George staggered sideways. He felt giddy already, as if he had just climbed off a carnival roundabout. The inside of the shower cubicle suddenly went dark, with swarming pinpricks of light. “Jean, I need you!” he shouted, but his voice sounded as if it were coming from the end of a very long pipe.
He felt a cut across the bridge of his nose, and then three more cuts on his shoulders. He slid down the wall until he was on his knees, leaving a wide streak of blood on the pale green tiles. The water pelted into his face and almost blinded him.

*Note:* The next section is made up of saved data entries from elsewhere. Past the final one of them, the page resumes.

- Pthyroidgland_h2o + Pthyroidgland_leuktrD4 <=> Pthyroidgland_gly + Pthyroidgland_leuktrE4 in the cytosol. Pthyroidgland_LTD4DP, no gene assigned.
- 2 Pthyroidgland_h2o + Pthyroidgland_atp + Pthyroidgland_5oxpro => Pthyroidgland_h + Pthyroidgland_adp + Pthyroidgland_pi + Pthyroidgland_glu_L in the cytosol. Pthyroidgland_OPAHir, encoded by OPLAH.
- 6 Pthyroidgland_atp + 6 Pthyroidgland_glu_L + Pthyroidgland_thf => 6 Pthyroidgland_h + 6 Pthyroidgland_adp + 6 Pthyroidgland_pi + Pthyroidgland_7thf in the cytosol. Pthyroidgland_r1382, encoded by FPGS.
- 6 Pthyroidgland_h2o + Pthyroidgland_7thf => 6 Pthyroidgland_glu_L + Pthyroidgland_thf in the cytosol. Pthyroidgland_r1383, encoded by GGH.
- Pthyroidgland_akg + Pthyroidgland_ile_L <=> Pthyroidgland_glu_L + Pthyroidgland_3mop in the cytosol. Pthyroidgland_ILETA, encoded by BCAT2.
- Pthyroidgland_akg + Pthyroidgland_leu_L <=> Pthyroidgland_glu_L + Pthyroidgland_4mop in the cytosol. Pthyroidgland_LEUTA, encoded by BCAT2.
- Pthyroidgland_akg + Pthyroidgland_phe_L <=> Pthyroidgland_glu_L + Pthyroidgland_phpyr in the cytosol. Pthyroidgland_PHETA1, encoded by TAT or GOT2.
- Pthyroidgland_akg + Pthyroidgland_val_L <=> Pthyroidgland_glu_L + Pthyroidgland_3mob in the cytosol. Pthyroidgland_VALTA, encoded by BCAT2.
- Pthyroidgland_atp + Pthyroidgland_for + Pthyroidgland_thf => Pthyroidgland_10fthf + Pthyroidgland_adp + Pthyroidgland_pi in the cytosol. Pthyroidgland_FTHFL, encoded by MTHFD1L or MTHFD1.
- Pthyroidgland_amet + Pthyroidgland_thf => Pthyroidgland_ahcys + Pthyroidgland_5mthf in the cytosol. Pthyroidgland_HMR_3915, encoded by HNMT.
- Pthyroidgland_h2o + Pthyroidgland_paf_hs => Pthyroidgland_h + Pthyroidgland_ac + Pthyroidgland_ak2lgchol_hs in the cytosol. Pthyroidgland_PAFH, encoded by (PAFAH2) or (PAFAH1B2 and PAFAH1B3) or (PAFAH1B2 and PAFAH1B3 and PAFAH1B1).
- Pthyroidgland_accoa + Pthyroidgland_ak2lgchol_hs => Pthyroidgland_coa + Pthyroidgland_paf_hs in the cytosol. Pthyroidgland_PAFS, no gene assigned.
- Pthyroidgland_h2o + Pthyroidgland_camp => Pthyroidgland_h + Pthyroidgland_amp in the cytosol. Pthyroidgland_PDE1, encoded by PDE3A or PDE4B or PDE8A or PDE1B or PDE7A or PDE4C or PDE7A or PDE1C or PDE4D or PDE1A or PDE3B or PDE8A or PDE10A or PDE8A or PDE3B or PDE4A or PDE2A or PDE1A or PDE8A or PDE8A or PDE7B or PDE11A or PDE8B.
- Pthyroidgland_h2o + Pthyroidgland_pgp_hs => Pthyroidgland_pi + Pthyroidgland_pglyc_hs in the cytosol. Pthyroidgland_PGPP_hs, encoded by PTPMT1.
- Pthyroidgland_cdpdag_hs + Pthyroidgland_pglyc_hs => Pthyroidgland_h + Pthyroidgland_cmp + Pthyroidgland_clpn_hs in the cytosol. Pthyroidgland_CLS_hs, encoded by CRLS1.
- Pthyroidgland_h2o + Pthyroidgland_pail45p_hs => Pthyroidgland_pi + Pthyroidgland_pail4p_hs in the cytosol. Pthyroidgland_PI45P5P, encoded by SYNJ1 or INPP5E or OCRL or SYNJ2 or SYNJ1 or OCRL or INPP5B.
- Pthyroidgland_atp + Pthyroidgland_pail4p_hs => Pthyroidgland_h + Pthyroidgland_adp + Pthyroidgland_pail45p_hs in the cytosol. Pthyroidgland_PI4P5K, encoded by PIKFYVE or PIP4K2B or PIKFYVE or PIP4K2C or PIP5K1A or PIP5K1C or PIP5K1B or PIP4K2B or PIP4K2A or PIKFYVE.
- Pthyroidgland_h2o + Pthyroidgland_pail45p_hs => Pthyroidgland_h + Pthyroidgland_dag_hs + Pthyroidgland_mi145p in the cytosol. Pthyroidgland_PI45PLC, encoded by PLCB1 or PLCG2 or PLCH2 or PLCD3 or PLCZ1 or PLCD4 or PLCB2 or PLCG1 or PLCE1 or PLCD1 or PLCB4 or PLCB3 or PLCG1 or PLCL1 or PLCB4 or PLCXD2 or PLCB1 or PLCH1.
- Pthyroidgland_atp + Pthyroidgland_mi145p => Pthyroidgland_h + Pthyroidgland_adp + Pthyroidgland_mi1345p in the cytosol. Pthyroidgland_MI145PK, encoded by ITPKA or ITPKC or ITPKB.
- Pthyroidgland_h2o + Pthyroidgland_pchol_hs => Pthyroidgland_h + Pthyroidgland_Rtotal2 + Pthyroidgland_lpchol_hs in the cytosol. Pthyroidgland_PLA2_2, encoded by PLA2G6 or PLA2G2A or PLA2G6 or PLA2G3 or PLA2G4A or PLA2G12A or PLA2G5 or PLA2G2F or PLA2G4B or PLA2G4E.
- Pthyroidgland_h2o + Pthyroidgland_ptth => Pthyroidgland_pnto_R + Pthyroidgland_cysam in the cytosol. Pthyroidgland_PNTEH, encoded by (VNN1 and VNN2 and VNN3P) or (VNN1 and VNN2 and VNN3P) or (VNN1 and VNN2 and VNN3P) or (VNN1 and VNN3P and VNN2) or (VNN2 and VNN1 and VNN3P) or (VNN1 and VNN3P and VNN2).
- Pthyroidgland_o2 + Pthyroidgland_cysam => Pthyroidgland_h + Pthyroidgland_hyptaur in the cytosol. Pthyroidgland_r0539, encoded by ADO.
- Pthyroidgland_o2 + 2 Pthyroidgland_hyptaur => 2 Pthyroidgland_taur in the cytosol. Pthyroidgland_HYPTROX, no gene assigned.
- Pthyroidgland_atp + Pthyroidgland_pnto_R => Pthyroidgland_h + Pthyroidgland_adp + Pthyroidgland_4ppan in the cytosol. Pthyroidgland_PNTK, encoded by PANK3 or PANK2 or PANK1 or PANK1 or PANK2 or PANK1 or PANK2 or PANK2 or PANK4.
- Pthyroidgland_cys_L + Pthyroidgland_ctp + Pthyroidgland_4ppan => Pthyroidgland_h + Pthyroidgland_ppi + Pthyroidgland_cmp + Pthyroidgland_4ppcys in the cytosol. Pthyroidgland_r0671, encoded by PPCS.
- Pthyroidgland_atp + Pthyroidgland_cys_L + Pthyroidgland_4ppan => Pthyroidgland_h + Pthyroidgland_amp + Pthyroidgland_ppi + Pthyroidgland_4ppcys in the cytosol. Pthyroidgland_PPNCL3, encoded by PPCS.
- Pthyroidgland_h2o + Pthyroidgland_pppi => Pthyroidgland_h + Pthyroidgland_pi + Pthyroidgland_ppi in the cytosol. Pthyroidgland_PPA2, no gene assigned.
- Pthyroidgland_h2o + Pthyroidgland_estrones => Pthyroidgland_h + Pthyroidgland_estrone + Pthyroidgland_so4 in the cytosol. Pthyroidgland_STS2, encoded by STS.
- Pthyroidgland_h2o + Pthyroidgland_thmtp => Pthyroidgland_h + Pthyroidgland_pi + Pthyroidgland_thmpp in the cytosol. Pthyroidgland_THMTP, encoded by THTPA.
- Pthyroidgland_atp + Pthyroidgland_thmpp => Pthyroidgland_adp + Pthyroidgland_thmtp in the cytosol. Pthyroidgland_TMDPPK, no gene assigned.
- Pthyroidgland_h2o + Pthyroidgland_tre => 2 Pthyroidgland_glc_D in the cytosol. Pthyroidgland_TREH, encoded by PGGHG or TREH.
- Pthyroidgland_atp + Pthyroidgland_glc_D => Pthyroidgland_h + Pthyroidgland_adp + Pthyroidgland_g6p in the cytosol. Pthyroidgland_HEX1, encoded by GCK or HK2 or HK1 or GCK or HKDC1 or HK1 or GCK or HK1 or HK1 or HK3 or HK1.
- Pthyroidgland_g6p => Pthyroidgland_mi3p_D in the cytosol. Pthyroidgland_HMR_6572, encoded by ISYNA1.
- Pthyroidgland_glc_D + Pthyroidgland_glygn3 => Pthyroidgland_h2o + Pthyroidgland_HC02136 in the cytosol. Pthyroidgland_r1392, encoded by AGL.
- Pthyroidgland_HC02136 => Pthyroidgland_dxtrn in the cytosol. Pthyroidgland_r1391, encoded by AGL.
- Pthyroidgland_h2o + Pthyroidgland_udpg => 2 Pthyroidgland_h + Pthyroidgland_g1p + Pthyroidgland_ump in the cytosol. Pthyroidgland_UDPGP, encoded by ENPP1 or ENPP3 or ENPP2.
- Pthyroidgland_udpg + Pthyroidgland_gal1p <=> Pthyroidgland_udpgal + Pthyroidgland_g1p in the cytosol. Pthyroidgland_UGLT, encoded by GALT or GALT or GALT.
- Pthyroidgland_galgluside_hs + Pthyroidgland_udpgal => Pthyroidgland_h + Pthyroidgland_thcrm_hs + Pthyroidgland_udp in the cytosol. Pthyroidgland_A4GALTc, encoded by A4GALT.
- Pthyroidgland_udp + Pthyroidgland_trdrd => Pthyroidgland_h2o + Pthyroidgland_dudp + Pthyroidgland_trdox in the cytosol. Pthyroidgland_RNDR4, encoded by (RRM1 and RRM2) or RRM2B.
- Pthyroidgland_h2o + Pthyroidgland_o2 + Pthyroidgland_pydam => Pthyroidgland_h2o2 + Pthyroidgland_nh4 + Pthyroidgland_pydx in the cytosol. Pthyroidgland_r0388, encoded by PNPO.
- Pthyroidgland_h2o + Pthyroidgland_dctp + Pthyroidgland_trdox <=> Pthyroidgland_ctp + Pthyroidgland_trdrd in the cytosol. Pthyroidgland_r0474, encoded by RRM2B and RRM1 and RRM2.
- Pthyroidgland_acnam + Pthyroidgland_ctp => Pthyroidgland_ppi + Pthyroidgland_cmpacna in the cytosol. Pthyroidgland_CMPSAS, encoded by CMAS.
- Pthyroidgland_cmpacna + Pthyroidgland_gd1b_hs => Pthyroidgland_h + Pthyroidgland_cmp + Pthyroidgland_gt1b_hs in the cytosol. Pthyroidgland_HMR_0844, encoded by ST3GAL1 or ST3GAL4 or ST3GAL2.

His back was cut in a series of diagonal slices that went right through to his shoulder blades and his ribs. He actually felt the blade sliding against the bone. He flailed around with his bleeding hands, trying to stop his invisible assailant from cutting him anymore, but there was nobody there, and all he succeeded in doing was decorating the shower cubicle in a ghastly scarlet parody of an action painting.
“Jean,” he whispered.
With a soft pop, the point of a blade broke his skin just above his pubic hair. There was a moment’s hesitation, and then the blade itself was pushed in deep through the layers of subcutaneous fat and into his stomach muscles. He cried out, “No-no-no-no-no!” because the blade was so cold and the pain was too much for him to bear. He tried to climb to his feet, his bloody hands sliding frantically against the tiles, and he almost succeeded. But then he slipped and fell down onto his knees again, and as he did so the blade cut his belly wide open all the way to his breastbone, where it stuck for a second before it was pulled out.